LOC103864164 LOC103864167 LOC103864170 LOC103864176 LOC103864179 LOC103864180 LOC103864184 LOC103864185 LOC103864188 LOC103864191 LOC103864192 LOC103864197 LOC103864205 LOC103864206 LOC103864207 LOC103864217 LOC103864218 LOC103864222 LOC103864226 LOC103864228 LOC103864231 LOC103864233 LOC103864236 LOC103864241 LOC103864246
LOC103864248 LOC103864250 LOC103864254 LOC103864256 LOC103864259 LOC103864260 LOC103864271 LOC103864273 LOC103864280 LOC103864285 LOC103864289 LOC103864291 LOC103864292 LOC103864295 LOC103864299 LOC103864301 LOC103864307 LOC103864308 LOC103864309 LOC103864316 LOC103864318 LOC103864321 LOC103864325 LOC103864327 LOC103864328
LOC103864331 LOC103864334 LOC103864338 LOC103864339 LOC103864340 LOC103864342 LOC103864344 LOC103864350 LOC103864360 LOC103864361 LOC103864363 LOC103864364 LOC103864365 LOC103864374 LOC103864381 LOC103864390 LOC103864420 LOC103864433 LOC103864454 LOC103864458 LOC103864460 LOC103864461 LOC103864462 LOC103864469 LOC103864487
LOC103864493 LOC103864499 LOC103864503 LOC103864508 LOC103864515 LOC103864517 LOC103864527 LOC103864528 LOC103864530 LOC103864531 LOC103864532 LOC103864533 LOC103864543 LOC103864548 LOC103864550 LOC103864556 LOC103864558 LOC103864562 LOC103864568 LOC103864569 LOC103864575 LOC103864577 LOC103864579 LOC103864584 LOC103864585
LOC103864588 LOC103864599 LOC103864603 LOC103864604 LOC103864617 LOC103864620 LOC103864621 LOC103864625 LOC103864626 LOC103864640 LOC103864642 LOC103864644 LOC103864648 LOC103864652 LOC103864662 LOC103864663 LOC103864674 LOC103864675 LOC103864677 LOC103864688 LOC103864700 LOC103864710 LOC103864716 LOC103864722 LOC103864737
LOC103864742 LOC103864744 LOC103864745 LOC103864746 LOC103864750 LOC103864751 LOC103864755 LOC103864756 LOC103864759 LOC103864767 LOC103864772 LOC103864782 LOC103864783 LOC103864785 LOC103864787 LOC103864790 LOC103864792 LOC103864793 LOC103864795 LOC103864799 LOC103864800 LOC103864801 LOC103864802 LOC103864804 LOC103864805
LOC103864806 LOC103864815 LOC103864825 LOC103864827 LOC103864836 LOC103864838 LOC103864840 LOC103864841 LOC103864842 LOC103864843 LOC103864844 LOC103864845 LOC103864852 LOC103864858 LOC103864861 LOC103864869 LOC103864875 LOC103864877 LOC103864879 LOC103864895 LOC103864896 LOC103864899 LOC103864904 LOC103864914 LOC103864917
LOC103864918 LOC103864920 LOC103864921 LOC103864938 LOC103864947 LOC103864956 LOC103864959 LOC103864960 LOC103864966 LOC103864968 LOC103864972 LOC103864978 LOC103864984 LOC103864985 LOC103864988 LOC103864990 LOC103864993 LOC103864994 LOC103864997 LOC103865005 LOC103865011 LOC103865014 LOC103865023 LOC103865031 LOC103865033
LOC103865035 LOC103865036 LOC103865039 LOC103865041 LOC103865044 LOC103865049 LOC103865051 LOC103865061 LOC103865065 LOC103865075 LOC103865077 LOC103865078 LOC103865081 LOC103865104 LOC103865106 LOC103865109 LOC103865111 LOC103865113 LOC103865116 LOC103865120 LOC103865125 LOC103865126 LOC103865128 LOC103865140 LOC103865141
LOC103865143 LOC103865145 LOC103865146 LOC103865149 LOC103865150 LOC103865156 LOC103865159 LOC103865160 LOC103865167 LOC103865176 LOC103865178 LOC103865179 LOC103865182 LOC103865183 LOC103865188 LOC103865195 LOC103865196 LOC103865201 LOC103865202 LOC103865203 LOC103865213 LOC103865214 LOC103865227 LOC103865228 LOC103865230
LOC103865234 LOC103865241 LOC103865242 LOC103865244 LOC103865248 LOC103865252 LOC103865258 LOC103865259 LOC103865262 LOC103865267 LOC103865269 LOC103865276 LOC103865286 LOC103865287 LOC103865292 LOC103865293 LOC103865311 LOC103865315 LOC103865317 LOC103865318 LOC103865320 LOC103865321 LOC103865325 LOC103865333 LOC103865336
# External stimuli response > light > red/far red light > phytochrome signalling > molecular co-chaperone *(OWL)

Organism: Solanum tuberosum
Source: MapMan bin assignment (Mercator4 v7, UniTato)

Genes assigned to this bin (1):
- Soltu.DM.08G024930

Identifier: 26.1.1.2.2
Parent terms: is a External stimuli response > light > red/far red light > phytochrome signalling
Aminoacyl-tRNA synthetases in Aliiglaciecola LCG003

Genome GCF_030316135.1 (Gammaproteobacteria); 21 of 26 orthologous groups present.

- AlaS, Alanyl-tRNA synthetase (COG0013; EC 6.1.1.7): QR722_RS13675 (WP_286283451.1, 865 aa)
- AsnS, Aspartyl/asparaginyl-tRNA synthetase (COG0017; EC 6.1.1.22): QR722_RS11950 (WP_286283081.1, 465 aa)
- ArgS, Arginyl-tRNA synthetase (COG0018; EC 6.1.1.19): QR722_RS13370 (WP_286283378.1, 578 aa)
- AspS, Aspartyl-tRNA synthetase (COG0173; EC 6.1.1.12): QR722_RS12275 (WP_286283144.1, 588 aa)
- CysS, Cysteinyl-tRNA synthetase (COG0215; EC 6.1.1.16): QR722_RS06280 (WP_286286302.1, 458 aa)
- GatA, Asp-tRNAAsn/Glu-tRNAGln amidotransferase A subunit or related amidase (COG0154; EC 6.3.5.7): QR722_RS09435 (WP_286282561.1, 393 aa)
- GlyS, Glycyl-tRNA synthetase beta subunit (COG0751; EC 6.1.1.14): QR722_RS00030 (WP_286284688.1, 690 aa)
- GlyQ, Glycyl-tRNA synthetase alpha subunit (COG0752; EC 6.1.1.14): QR722_RS00035 (WP_286284690.1, 310 aa)
- HisS, Histidyl-tRNA synthetase (COG0124; EC 6.1.1.21): QR722_RS05595 (WP_286286062.1, 425 aa)
- IleS, Isoleucyl-tRNA synthetase (COG0060; EC 6.1.1.5): QR722_RS14220 (WP_286283569.1, 943 aa)
- LeuS, Leucyl-tRNA synthetase (COG0495; EC 6.1.1.4): QR722_RS10615 (WP_286282814.1, 867 aa)
- LysU, Lysyl-tRNA synthetase (class II) (COG1190; EC 6.1.1.6): QR722_RS13355 (WP_286283375.1, 514 aa)
- MetG, Methionyl-tRNA synthetase (COG0143; EC 6.1.1.10): QR722_RS06310 (WP_286286315.1, 675 aa)
- PheS, Phenylalanyl-tRNA synthetase alpha subunit (COG0016; EC 6.1.1.20): QR722_RS11295 (WP_286282959.1, 326 aa)
- PheT, Phenylalanyl-tRNA synthetase beta subunit (COG0072; EC 6.1.1.20): QR722_RS11290 (WP_286282958.1, 795 aa)
- ProS, Prolyl-tRNA synthetase (COG0442; EC 6.1.1.15): QR722_RS14385 (WP_286283603.1, 571 aa)
- SerS, Seryl-tRNA synthetase (COG0172; EC 6.1.1.11): QR722_RS09130 (WP_286287376.1, 432 aa)
- TrpS, Tryptophanyl-tRNA synthetase (COG0180; EC 6.1.1.2): QR722_RS02900 (WP_286285252.1, 334 aa)
- TyrS, Tyrosyl-tRNA synthetase (COG0162; EC 6.1.1.1): QR722_RS16375 (WP_286284014.1, 399 aa)
- ThrS, Threonyl-tRNA synthetase (COG0441; EC 6.1.1.3): QR722_RS11405 (WP_286282981.1, 638 aa)
- ValS, Valyl-tRNA synthetase (COG0525; EC 6.1.1.9): QR722_RS03300 (WP_286285327.1, 921 aa)
Not found in this genome: GatB (COG0064), GatC (COG0721), GRS1 (COG0423), LysS (COG1384), SepRS (COG2024)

• **AIM OF THE TASK**:
Using the records above, count every line that includes the word "response", and state the number only.

• **EXERCISE RESULT**:
2